His recent connection to 2020health is not severed and he remains a frequent guest speaker at events hosted by the think tank such as this one on further cuts to the NHS, an invitation only event.
In his opening speech on the opening day of the Health bill in the Lords, Earl Howe said “We will support an active role for the independent sector working alongside the NHS in the provision of care” This ‘active role’ included his attendance at a top-level meeting with a healthcare lobby group one year before his opening speech in the House of Lords.
In October 2010, Earl Howe, alongside Simon Burns (the then Minister for Health), and Andrew Lansley’s Special Advisor, Bill Morgan, attended two meetings with a private healthcare lobby group, the NHS Partners Network (NHSPN). These meetings one of which included a Care UK representative came to light following the discovery of a document written by the NHSPN, which revealed the discussions took place three months before the Health and Social Care bill was introduced to parliament.
The purpose of the discussion, according to the document, was to give members an opportunity to ‘express their support for the policy of ‘Any Willing Provider’, which became ‘Any Qualified Provider’, and to give those present a chance to express any ‘concerns about whether a level playing field would truly be created’. Furthermore, the lobby group was informed that the government felt as if opposition to the ‘independent’ sector from GP commissioners would likely be ‘short-term’ and ‘dissipate’ in the future.
What was said is unclear, although meeting notes were taken and although visible from the NHS Partners Network’s website they were security protected for their corporate health members only. This restriction meant the members had privy to a key meeting in which information was discussed before both parliament and the general public.
Rules – not fit for purpose
The rules that the Lords have to abide by are plentiful, but under their Code of Conduct, it states that patrons ‘should not be registered’. Although it continues ‘There may however be occasions on which such interests should be declared.’ The Code of Conduct also states that Members must “declare when speaking in the House, or communicating with ministers or public servants, any interest which is a relevant interest in the context of the debate or the matter under discussion.”
However, if his patronage was not a conflict of interest worth mentioning, then why give it up upon the general election?

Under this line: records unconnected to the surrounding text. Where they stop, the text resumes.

- H+ [extracellular] + Uracil [extracellular] => H+ [cytosol] + Uracil [cytosol]. T0032, encoded by Bcoa_1351 or Bcoa_0814 or Bcoa_0833 or Bcoa_0558 or Bcoa_1598 or Bcoa_1688 or Bcoa_1884.
- H+ [cytosol] + Uracil [cytosol] => H+ [extracellular] + Uracil [extracellular]. (reversible), encoded by Bcoa_1351 or Bcoa_0814 or Bcoa_0833 or Bcoa_0558 or Bcoa_1598 or Bcoa_1688 or Bcoa_1884.
- H+ [extracellular] + Xylose [extracellular] => H+ [cytosol] + Xylose [cytosol]. T0033, encoded by Bcoa_2352 or Bcoa_2356.
- H+ [cytosol] + Xylose [cytosol] => H+ [extracellular] + Xylose [extracellular]. (reversible), encoded by Bcoa_2352 or Bcoa_2356.
- H+ [extracellular] + L_Alanine [extracellular] => H+ [cytosol] + L_Alanine [cytosol]. T0044, encoded by Bcoa_0554 or Bcoa_3193 or Bcoa_1886 or Bcoa_0963.
- H+ [cytosol] + L_Alanine [cytosol] => H+ [extracellular] + L_Alanine [extracellular]. (reversible), encoded by Bcoa_0554 or Bcoa_3193 or Bcoa_1886 or Bcoa_0963.
- H+ [extracellular] + L_Arginine [extracellular] => H+ [cytosol] + L_Arginine [cytosol]. T0045, encoded by unknown gene.
- L_Arginine [cytosol] + Ornithine [extracellular] => L_Arginine [extracellular] + Ornithine [cytosol]. (reversible), encoded by Bcoa_0940 or Bcoa_0452.
- L_Arginine [extracellular] + Ornithine [cytosol] => L_Arginine [cytosol] + Ornithine [extracellular]. T0046, encoded by Bcoa_0940 or Bcoa_0452.
- H+ [extracellular] + L_Aspartate [extracellular] => H+ [cytosol] + L_Aspartate [cytosol]. T0048, encoded by unknown gene.
- H+ [cytosol] + L_Aspartate [cytosol] => H+ [extracellular] + L_Aspartate [extracellular]. (reversible), encoded by unknown gene.
- H+ [extracellular] + L_Cysteine [extracellular] => H+ [cytosol] + L_Cysteine [cytosol]. T0049, encoded by unknown gene.
- H+ [cytosol] + L_Cysteine [cytosol] => H+ [extracellular] + L_Cysteine [extracellular]. (reversible), encoded by unknown gene.
- H+ [extracellular] + L_Glutamate [extracellular] => H+ [cytosol] + L_Glutamate [cytosol]. T0050, encoded by Bcoa_1779 or Bcoa_1946.
- H+ [cytosol] + L_Glutamate [cytosol] => H+ [extracellular] + L_Glutamate [extracellular]. (reversible), encoded by Bcoa_1779 or Bcoa_1946.
- Glycine [extracellular] + H+ [extracellular] => Glycine [cytosol] + H+ [cytosol]. T0051, encoded by Bcoa_3193 or Bcoa_0963.
- Glycine [cytosol] + H+ [cytosol] => Glycine [extracellular] + H+ [extracellular]. (reversible), encoded by Bcoa_3193 or Bcoa_0963.
- H+ [cytosol] + L_Lysine [cytosol] => H+ [extracellular] + L_Lysine [extracellular]. T0052, encoded by Bcoa_1811 or Bcoa_1558 or Bcoa_1497 or Bcoa_3235 or Bcoa_0961 or Bcoa_1859 or Bcoa_0960 or Bcoa_1125.
- H+ [extracellular] + L_Lysine [extracellular] => H+ [cytosol] + L_Lysine [cytosol]. (reversible), encoded by Bcoa_1811 or Bcoa_1558 or Bcoa_1497 or Bcoa_3235 or Bcoa_0961 or Bcoa_1859 or Bcoa_0960 or Bcoa_1125.
- H+ [extracellular] + L_Phenylalanine [extracellular] => H+ [cytosol] + L_Phenylalanine [cytosol]. T0053, encoded by unknown gene.
- H+ [cytosol] + L_Phenylalanine [cytosol] => H+ [extracellular] + L_Phenylalanine [extracellular]. (reversible), encoded by unknown gene.
- H+ [extracellular] + L_Threonine [extracellular] => H+ [cytosol] + L_Threonine [cytosol]. T0054, encoded by Bcoa_0554 or Bcoa_3193 or Bcoa_1886 or Bcoa_0963.
- H+ [cytosol] + L_Threonine [cytosol] => H+ [extracellular] + L_Threonine [extracellular]. (reversible), encoded by Bcoa_0554 or Bcoa_3193 or Bcoa_1886 or Bcoa_0963.
- H+ [extracellular] + L_Tryptophan [extracellular] => H+ [cytosol] + L_Tryptophan [cytosol]. T0055, encoded by Bcoa_0411 or Bcoa_1886 or Bcoa_0780.
- H+ [cytosol] + L_Tryptophan [cytosol] => H+ [extracellular] + L_Tryptophan [extracellular]. (reversible), encoded by Bcoa_0411 or Bcoa_1886 or Bcoa_0780.
- H+ [extracellular] + L_Serine [extracellular] => H+ [cytosol] + L_Serine [cytosol]. T0067, encoded by Bcoa_3193 or Bcoa_0963.
- H+ [cytosol] + L_Serine [cytosol] => H+ [extracellular] + L_Serine [extracellular]. (reversible), encoded by Bcoa_3193 or Bcoa_0963.
- H+ [extracellular] + Succinate [extracellular] => H+ [cytosol] + Succinate [cytosol]. T0068, encoded by Bcoa_0921.
- H+ [cytosol] + Succinate [cytosol] => H+ [extracellular] + Succinate [extracellular]. (reversible), encoded by Bcoa_0921.
- H+ [extracellular] + Sulfate [extracellular] => H+ [cytosol] + Sulfate [cytosol]. T0069, encoded by unknown gene.
- H+ [cytosol] + Sulfate [cytosol] => H+ [extracellular] + Sulfate [extracellular]. (reversible), encoded by unknown gene.
- Urea [extracellular] => Urea [cytosol]. T0070, encoded by unknown gene.
- Urea [cytosol] => Urea [extracellular]. (reversible), encoded by unknown gene.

The rules may be lax on this matter but surely his patronage of an organisation headed at the time by an individual in charge of a private health insurance body, which openly supports increased private healthcare involvement in the NHS warrants registration in his interests. Earl Howe was instrumental in aiding the pro-market Health and Social Care bill into Act. Lord Warner, the Labour former health minister, said “his silky skills got the bill through”.

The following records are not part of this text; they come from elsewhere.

Cardiolipin Biosynthesis CL(a-13:0/i-17:0/i-18:0/a-13:0)[rac] (PW471165)

Organism: Homo sapiens
Category: Metabolic

Summary
Cardiolipin (CL) is an important component of the inner mitochondrial membrane where it constitutes about 20% of the total lipid composition. It is essential for the optimal function of numerous enzymes that are involved in mitochondrial energy metabolism (Wikipedia). Cardiolipin biosynthesis occurs mainly in the mitochondria, but there also exists an alternative synthesis route for CDP-diacylglycerol that takes place in the endoplasmic reticulum. This second route may supplement this pathway. All membrane-localized enzymes are coloured dark green in the image. First, dihydroxyacetone phosphate (or glycerone phosphate) from glycolysis is used by the cytosolic enzyme glycerol-3-phosphate dehydrogenase [NAD(+)] to synthesize sn-glycerol 3-phosphate. Second, the mitochondrial outer membrane enzyme glycerol-3-phosphate acyltransferase esterifies an acyl-group to the sn-1 position of sn-glycerol 3-phosphate to form 1-acyl-sn-glycerol 3-phosphate (lysophosphatidic acid or LPA). Third, the enzyme 1-acyl-sn-glycerol-3-phosphate acyltransferase converts LPA into phosphatidic acid (PA or 1,2-diacyl-sn-glycerol 3-phosphate) by esterifying an acyl-group to the sn-2 position of the glycerol backbone. PA is then transferred to the inner mitochondrial membrane to continue cardiolipin synthesis. Fourth, magnesium-dependent phosphatidate cytidylyltransferase catalyzes the conversion of PA into CDP-diacylglycerol. Fifth, CDP-diacylglycerol--glycerol-3-phosphate 3-phosphatidyltransferase synthesizes phosphatidylglycerophosphate (PGP). Sixth, phosphatidylglycerophosphatase and protein-tyrosine phosphatase dephosphorylates PGP to form phosphatidylglycerol (PG). Last, cardiolipin synthase catalyzes the synthesis of cardiolipin by transferring a phosphatidyl group from a second CDP-diacylglycerol to PG. It requires a divalent metal cation cofactor.

Reactions among these elements
1. Dihydroxyacetone phosphate + NADH => Glycerol 3-phosphate + NAD; catalyst: Glycerol-3-phosphate dehydrogenase [NAD(+)], cytoplasmic (GPD1)
2. Anteisotridecanoyl-CoA + Glycerol 3-phosphate => Coenzyme A + LysoPA(a-13:0/0:0); catalyst: Glycerol-3-phosphate acyltransferase (GPAM)
3. LysoPA(a-13:0/0:0) + Isoheptadecanoyl-CoA => PA(a-13:0/i-17:0) + Coenzyme A; catalyst: 1-Acyl-sn-glycerol-3-phosphate acyltransferase epsilon (AGPAT5)
4. Cytidine triphosphate + PA(a-13:0/i-17:0) => Pyrophosphate + CDP-DG(a-13:0/i-17:0); catalyst: Phosphatidate cytidylyltransferase 2 (CDS2)
5. CDP-DG(a-13:0/i-17:0) + Glycerol 3-phosphate => PGP(a-13:0/i-17:0) + Cytidine monophosphate; catalyst: CDP-diacylglycerol--glycerol-3-phosphate 3-phosphatidyltransferase, mitochondrial (PGS1)

Proteins
Glycerol-3-phosphate dehydrogenase [NAD(+)], cytoplasmic (GPD1, P21695); 1-Acyl-sn-glycerol-3-phosphate acyltransferase epsilon (AGPAT5, Q9NUQ2); Phosphatidate cytidylyltransferase 2 (CDS2, O95674); CDP-diacylglycerol--glycerol-3-phosphate 3-phosphatidyltransferase, mitochondrial (PGS1, Q32NB8); Phosphatidylglycerophosphatase and protein-tyrosine phosphatase 1 (PTPMT1, Q8WUK0); Cardiolipin synthase (CRLS1, Q9UJA2); Glycerol-3-phosphate acyltransferase

Genes in the diagram
GPAM

Metabolites
Anteisotridecanoyl-CoA; CDP-DG(a-13:0/i-17:0); CDP-DG(i-18:0/a-13:0); Coenzyme A; Cytidine monophosphate; Cytidine triphosphate; Dihydroxyacetone phosphate; Glycerol 3-phosphate; Hydrogen Ion; Isoheptadecanoyl-CoA; LysoPA(a-13:0/0:0); NAD; NADH; PA(a-13:0/i-17:0); PG(16:0/16:0); PGP(a-13:0/i-17:0); Phosphate; Pyrophosphate; Water

References
PMID 16678169, PMID 21173190, PMID 22409430, PMID 16460752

What difference would it have made if his fellow peers had known about his patronage is unclear but they deserved to know; as too did the public. Thanks to flaws in the rules, his omission it would seem was one of choice, as was his decision to go to a meeting with private healthcare to reassure them before parliament saw the bill. All this raises further questions about what Earl Howe’s true intentions were behind his support for the Health and Social Care bill and may well bring his expulsion from the Royal College of Physicians back for discussion.